A Plea For Accession Numbers
April 26th, 2009 by Kris WetterlundI spent last Friday afternoon sifting through over 100 digital images of Chinese ceramic vases looking for the one a client wanted to link to their educational newsletter online. The newsletter has always been published online on another site, but the educators who authored the newsletter didn’t include accession numbers of the objects in the digital pictures in the newsletter. They believed, like so many art museum educators, that the teachers who read the newsletter don’t care about accession numbers.
This is not the first time I’ve had this problem. Many museum educators believe that the public doesn’t know what accession numbers are and so don’t include them in the content they author about their museums’ collections. And I agree, the public doesn’t know or care about accession numbers. But when educators want to reuse, repurpose or refine the educational content, how do they know which object is which? Putting a slide set online becomes an even more challenging task when you don’t know which Chinese vase is in the slide, because no one put an accession number in the slide set when they wrote about the Chinese vase. Is the Chinese vase you need already digitized? Already online? On display somewhere in the galleries? If not, how will you communicate to the digitizers which vase you want photographed? You see the problem.

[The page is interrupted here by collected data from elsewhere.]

MNXR129972: tyrosine--tRNA ligase

Reaction: diphosphate + L-beta-(5-Hydroxy-2-pyridyl)-alanyl-tRNATyr + AMP = L-beta-(5-Hydroxy-2-pyridyl)-alanine + ATP + a tRNATyr
Not balanced or not checked.
Compounds:
- diphosphate (MNXM11; chebi:33019), HO7P2, charge -3, SMILES [H]OP(=O)([O-])OP(=O)([O-])[O-]
- L-beta-(5-Hydroxy-2-pyridyl)-alanyl-tRNATyr (MNXM168101; sabiorkM:25768)
- AMP (MNXM728294; chebi:456215), C10H12N5O7P, charge -2, SMILES NC1=NC=NC2=C1N=CN2[C@@H]1O[C@H](COP(=O)([O-])[O-])[C@@H](O)[C@H]1O
- L-beta-(5-Hydroxy-2-pyridyl)-alanine (MNXM168100; sabiorkM:25769)
- ATP (MNXM3; chebi:30616), C10H12N5O13P3, charge -4, SMILES NC1=NC=NC2=C1N=CN2[C@@H]1O[C@H](COP(=O)([O-])OP(=O)([O-])OP(=O)([O-])[O-])[C@@H](O)[C@H]1O
- a tRNATyr (MNXM90668; metacycM:TYR-tRNAs), C28H34N11O21P3*, charge -3, SMILES [*]OP(=O)([O-])OC[C@H]1O[C@@H](N2C=CC(N)=NC2=O)[C@H](O)[C@@H]1OP(=O)([O-])OC[C@H]1O[C@@H](N2C=CC(N)=NC2=O)[C@H](O)[C@@H]1OP(=O)([O-])OC[C@H]1O[C@@H](N2C=NC3=C(N)N=CN=C32)[C@H](O)[C@@H]1O
EC numbers: 6.1.1.1 (tyrosine--tRNA ligase)

The same reaction in each source database:
- SABIO-RK 10714: ATP + tRNA(Tyr) + L-beta-(5-Hydroxy-2-pyridyl)-alanine = Diphosphate + AMP + L-beta-(5-Hydroxy-2-pyridyl)-alanyl-tRNATyr
BCAR1 (Homo sapiens): relations recorded in Biofactoid

BCAR1 has its phosphorylation controlled by SRC [PMID 10446041, 10753828, 11257116, 11369622, 12590707, 12601080 and 29 more].
BCAR1 has its state changed by SRC [PMID 8621540, 10446041, 10753828, 11257116, 11369622, 11604500 and 36 more].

An accession number is the only unique identifier an object has. If the museum has 100 Chinese vases in its collection, and you don’t have a unique identifier to go with the one you are looking for, a ten-minute job turns into an entire afternoon of hunting.
So consider this a plea for the return of accession numbers to educational content. Don’t include accession numbers for your public, include them for yourselves, the future educators who will inherit your work, and the consultants you hire to help you retool your educational content. I, for one, will thank you for it.